──────── Records

Paper: PMC3349252
Gene lists read by software from the paper's tables and supplementary files (Rummagene). Names were converted to human gene symbols, whatever the organism studied; row order is not kept.

Column: PPAR2012-269751.nxml--Gene_ID
Caption: library of high-confidence predicted PPAR target genes as published by Lemay and collaborators [21] (**Table 2**)  Upregulated genes containing PPRE sequencesbClofibrateAS601245ITGBClofibrate + 601245ANKRD12CASP2CBX5CCND1CYP1A1DDX17DSTDUSP6EHBP1EWSR1FOSL1LMCDMARCKSMCAMMLL3NR2F2PCYOX1RBM8ASPENTBL1XR1TTC3USP47ZNF281ZNF294
Genes (17): ACTC1, AP3D1, BDP1, CYP1A1, FGB, HNRNPA1, IL6ST, LARP4B, NXT2, RPS27A, SLC39A14, SMARCC1, TFRC, THRA, TRUB1, VAPB, WASF2

Column: PPAR2012-269751.nxml--Unnamed_0
Genes (23): ANKRD12, CASP2, CBX5, CCND1, CYP1A1, DDX17, DST, DUSP6, EHBP1, EWSR1, FOSL1, KMT2C, LTN1, MARCKS, MCAM, NR2F2, PCYOX1, RBM8A, SPEN, TBL1XR1, TTC3, USP47, ZNF281
Paper: PMC3769859
Source: Rummagene, which extracts columns of genes from supplementary tables. Genes are given as human symbols even where the study used another organism, and not in the table's order.

Column: main.nxml--Gene
Caption: gene expression in cartilage of OA patients and healthy controls using genome-wide microarray analysis35. **Table II**  Genes identified through expression profiling in osteoarthritic cartilage with >10 fold change + or −, annotated with known pain role, grouped according to biological role. Genes with no pain role not shown. OA microarray data from35LIFIL8CXCL2CCL2CXCL14CCL3MMP13PDE4BJMJD3IGF1TNCPOSTNRGS1AQP1PENKMARCKSASPNWNT5ASFRP4GeneFKBP5TXNIP
Genes (21): TXNIP, CXCL8, TNC, CCL3, PDE4B, LIF, WNT5A, MMP13, AQP1, CXCL2, RGS1, IGF1, SFRP4, CCL2, FKBP5, POSTN, PENK, CXCL14, KDM6B, MARCKS, ASPN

────────────────

### Directions for this task
Copy out every line of the material above that contains the string "order".

### Expected answer
Gene lists read by software from the paper's tables and supplementary files (Rummagene). Names were converted to human gene symbols, whatever the organism studied; row order is not kept.
Source: Rummagene, which extracts columns of genes from supplementary tables. Genes are given as human symbols even where the study used another organism, and not in the table's order.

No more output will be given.